● **EXERCISE AIM**:
Transcribe the stretch of entries below from the line with "Inputs: Pi + GDP + SUCC-CoA" through the line with "SUCLG1:SUCLG2 = complex", exactly and with both ends included; leave out all other lines.

Excerpts from a dataset
────────────────────
Organism: Rattus norvegicus

Inferred computationally, by protein orthology, from the curated human pathway; names of forms and residue numbers follow that pathway's proteins.

Steps in order:

1. SUCLG1/A2 cleaves succinyl-CoA
Inputs: Pi + SUCC-CoA + ADP
Outputs: ATP + SUCCA + CoA
Takes place in: mitochondrial matrix
Enzyme or catalyst: SUCLA2:SUCLG1, succinate-CoA ligase (ADP-forming) activity (EC 6.2.1.5)
Where:
  SUCC-CoA = succinyl-CoA(5-)
  SUCCA = succinate(2-)
  CoA = coenzyme A(4-)
  SUCLA2:SUCLG1 = complex of SUCLA2:Mg2+, SUCLG1
  SUCLA2:Mg2+ = complex of SUCLA2, Mg2+
Evidence (PubMed): 15877282, 10727444, 9765291, 9765290, 15234968, 33230783, 13181903
Follows, from another pathway: MUT isomerises L-MM-CoA to SUCC-CoA; OGDH dimer decarboxylates 2-OG
Leads to: step 3

2. SUCLG1/G2 cleaves succinyl-CoA
Inputs: Pi + GDP + SUCC-CoA
Outputs: SUCCA + GTP + CoA
Takes place in: mitochondrial matrix
Enzyme or catalyst: SUCLG1:SUCLG2, succinate-CoA ligase (GDP-forming) activity (EC 6.2.1.4)
Where:
  SUCLG1:SUCLG2 = complex of SUCLG1, SUCLG2:Mg2+
  SUCLG2:Mg2+ = complex of SUCLG2, Mg2+
Evidence (PubMed): 17668387, 10727444, 9765291, 9765290, 15234968, 33230783, 13181903
Follows, from another pathway: MUT isomerises L-MM-CoA to SUCC-CoA; OGDH dimer decarboxylates 2-OG
Leads to: step 3

3. Succinate + Q10 => Fumarate + Q10H2
Inputs: CoQ [mitochondrial inner membrane] + SUCCA [mitochondrial matrix]
Outputs: CoQH2 [mitochondrial inner membrane] + FUMA [mitochondrial matrix]
Enzyme or catalyst: SDH complex [mitochondrial inner membrane], succinate dehydrogenase (quinone) activity (EC 1.3.5.1)
Inhibitors (-): TRAP1 [mitochondrial matrix] | itaconate [mitochondrial matrix]
Where:
  CoQ = coenzyme Q10
  CoQH2 = ubiquinol-10
  FUMA = fumarate(2-)
  SDH complex = complex of SDHC:SDHD:heme b, SDHB:2Fe-2S:3Fe-4S:4Fe-4S, FAD-SDHA (Sdha)
  SDHC:SDHD:heme b = complex of SDHD, SDHC, HBUT, heme b
  HBUT = 4-hydroxybutyrate
  SDHB:2Fe-2S:3Fe-4S:4Fe-4S = complex of 2Fe-2S, 4Fe-4S, SDHB, 3Fe-4S
  FAD-SDHA (Sdha): with 1'-(8alpha-FAD)-L-histidine at 99
Evidence (PubMed): 14946179, 15987702, 23747254, 27374498, 30844107, 17182618, 16143825, 25564869, 14249115, 27189937, 15652751, 23564345
Follows, from another pathway: ALDH5A1 dehydrogenates SUCCSA to SUCCA; SDHA:SDHB binds to SDHC:SDHD
Leads to: step 4

4. fumarate + H2O => (S)-malate
Inputs: H2O + FUMA
Outputs: MAL
Takes place in: mitochondrial matrix
Enzyme or catalyst: FH tetramer, fumarate hydratase activity (EC 4.2.1.2)
Where:
  MAL = (S)-malate(2-)
  FH tetramer = complex of 4 FH
Evidence (PubMed): 8200987, 30761759, 37512586, 33058874
Leads to: step 5
Leads on, in another pathway, to: SLC25A10 mediates exchange of malate and phosphate; ME3 tetramer decarboxylates MAL to PYR; ME2 tetramer decarboxylates MAL to PYR

5. MDH2 dimer dehydrogenates MAL
Inputs: NAD + MAL
Outputs: NADH + H+ + OA
Takes place in: mitochondrial matrix
Enzyme or catalyst: MDH2 dimer, L-malate dehydrogenase (NAD+) activity (active unit: MDH2 {palmitoylated-L-cysteine at 138}) (EC 1.1.1.37)
Where:
  OA = oxaloacetate(2-)
  MDH2 dimer = complex of 2 MDH2 {palmitoylated-L-cysteine at 138}
Evidence (PubMed): 9792106, 16740313, 36139014, 35366151, 36420423
Follows, from another pathway: SLC25A11 exchanges 2-OG and MAL
Leads to: step 6
Leads on, in another pathway, to: OGDH dimer decarboxylates 2-OG; GOT2 transaminates OA and L-Glu; FAHD1 dimer hydrolyses OA to PYR; NADH enters the respiratory chain at Complex I

6. CS acetylates OA to citrate
Inputs: H2O + Ac-CoA + OA
Outputs: Citrate + H+ + CoA
Takes place in: mitochondrial matrix
Enzyme or catalyst: N6,N6,N6-trimethyl-K395-CS dimer, obsolete citrate (Si)-synthase activity (EC 2.3.3.1)
Where:
  Ac-CoA = acetyl-CoA(4-)
  N6,N6,N6-trimethyl-K395-CS dimer = complex of 2 N6,N6,N6-trimethyl-K395-CS (Cs)
  N6,N6,N6-trimethyl-K395-CS (Cs): with N6,N6,N6-trimethyl-L-lysine at 395
Evidence (PubMed): 34548590, 28887308, 9809442, 6824331, 9792662, 25537779
Follows, from another pathway: PC carboxylates PYR to OA; 2-methyl-3-oxobutanoyl-CoA + CoA => acetyl-CoA + propanoyl-CoA
Leads to: step 7
Leads on, in another pathway, to: DLST transfers succinyl to CoA; SLC25A1 exchanges CIT and MAL

7. ACO2 isomerizes citrate
Inputs: Citrate
Outputs: ISCIT
Takes place in: mitochondrial matrix
Enzyme or catalyst: ACO2:4Fe-4S, aconitate hydratase activity (EC 4.2.1.3)
Inhibitors (-): ACO2:3Fe-4S
Where:
  ISCIT = D-threo-isocitrate(3-)
  ACO2:4Fe-4S = complex of (4Fe-4S)(2+), ACO2
  (4Fe-4S)(2+) = tetra-mu3-sulfido-tetrairon(2+)
  ACO2:3Fe-4S = complex of (3Fe-4S)(1+), ACO2
  (3Fe-4S)(1+) = Fe3S4 iron-sulfur cluster
Evidence (PubMed): 1946331, 34354088, 1052766
Leads to: step 10, step 8

8. IDH2 dimer decarboxylates isocitrate
Inputs: ISCIT + NADP+
Outputs: CO2 + 2OG + NADPH
Takes place in: mitochondrial matrix
Enzyme or catalyst: IDH2 dimer, isocitrate dehydrogenase (NADP+) activity (EC 1.1.1.42)
Inhibitors (-): AcK-IDH2 dimer
Where:
  2OG = 2-oxoglutarate(2-)
  IDH2 dimer = complex of 2 Mn2+, 2 IDH2
  AcK-IDH2 dimer = complex of 2 AcK-IDH2 (Idh2)
  AcK-IDH2 (Idh2): with N6-acetyl-L-lysine at 413
Evidence (PubMed): 20847235, 18806796, 11278619, 12207025, 18914071, 14832224
Leads to: step 9
Leads on, in another pathway, to: RHAG transports CO2 from extracellular region to cytosol; OGDH dimer decarboxylates 2-OG; H2O + CO2 -> H+ + HCO3-; AQP1 tetramer transports CO2 from extracellular region to cytosol; Carbonic anhydrase hydrates carbon dioxide (cytosol); Carbonic anhydrase hydrates carbon dioxide (mitochondria); Carbonic anhydrase hydrates carbon dioxide (plasma membrane)

9. NNT dimer transfers proton from NADPH to NAD+
Inputs: NAD [mitochondrial matrix] + H+ [mitochondrial intermembrane space] + NADPH [mitochondrial matrix]
Outputs: NADH [mitochondrial matrix] + H+ [mitochondrial matrix] + NADP+ [mitochondrial matrix]
Enzyme or catalyst: NNT dimer [mitochondrial inner membrane], NAD(P)+ transhydrogenase (Si-specific) activity (EC 1.6.1.1)
Where:
  NNT dimer = complex of 2 NNT
Evidence (PubMed): 8616157, 10673423, 2005110, 34155914, 31462775
Leads to: step 8
Leads on, in another pathway, to: OGDH dimer decarboxylates 2-OG; NADH enters the respiratory chain at Complex I

10. IDH3 complex decarboxylates isocitrate
Inputs: NAD + ISCIT
Outputs: NADH + CO2 + 2OG
Takes place in: mitochondrial matrix
Enzyme or catalyst: IDH3 octamer, isocitrate dehydrogenase (NAD+) activity (active unit: IDH3A) (EC 1.1.1.41)
Activated by: ADP
Inhibitors (-): ATP | NADH
Where:
  IDH3 octamer = complex of 2 IDH3 complex
  IDH3 complex = complex of IDH3G, 2 Mn2+, 2 IDH3A, IDH3B
Evidence (PubMed): 33349631, 4336621, 14555658, 17432878, 16737955, 18806796, 20435888
Leads on, in another pathway, to: RHAG transports CO2 from extracellular region to cytosol; OGDH dimer decarboxylates 2-OG; H2O + CO2 -> H+ + HCO3-; AQP1 tetramer transports CO2 from extracellular region to cytosol; Carbonic anhydrase hydrates carbon dioxide (cytosol); Carbonic anhydrase hydrates carbon dioxide (mitochondria); NADH enters the respiratory chain at Complex I; Carbonic anhydrase hydrates carbon dioxide (plasma membrane)

Participating genes (sub-pathways included) (33): AC132020.1, Acat1, Aco2, Cs, Dld, Dlst, Fh, Fxn, Idh2, Idh3a, Idh3b, Idh3g, Isca1, Isca2, Iscu, Kgd4, Lyrm4, Mdh2, Nfs1, Nnt, Ogdh, Sdha, Sdhaf1, Sdhaf2, Sdhaf3, Sdhb, Sdhc, Sdhd, Sirt3, Sucla2, Suclg1, Suclg2, Trap1

These steps make up the pathway: Citric acid cycle (TCA cycle)
Reactome R-RNO-71403; GO: tricarboxylic acid cycle (GO:0006099)

Part of: Aerobic respiration and respiratory electron transport
Child pathways:
- Succinyl-CoA Biosynthesis
- Maturation of TCA enzymes and regulation of TCA cycle

Evidence (PubMed): 16747180, 6773467, 15987702, 30844107, 33321098, 34884868, 16746585, 27049945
────────────────────
● **WRITTEN RESPONSE**:
Inputs: Pi + GDP + SUCC-CoA
Outputs: SUCCA + GTP + CoA
Takes place in: mitochondrial matrix
Enzyme or catalyst: SUCLG1:SUCLG2, succinate-CoA ligase (GDP-forming) activity (EC 6.2.1.4)
Where:
  SUCLG1:SUCLG2 = complex of SUCLG1, SUCLG2:Mg2+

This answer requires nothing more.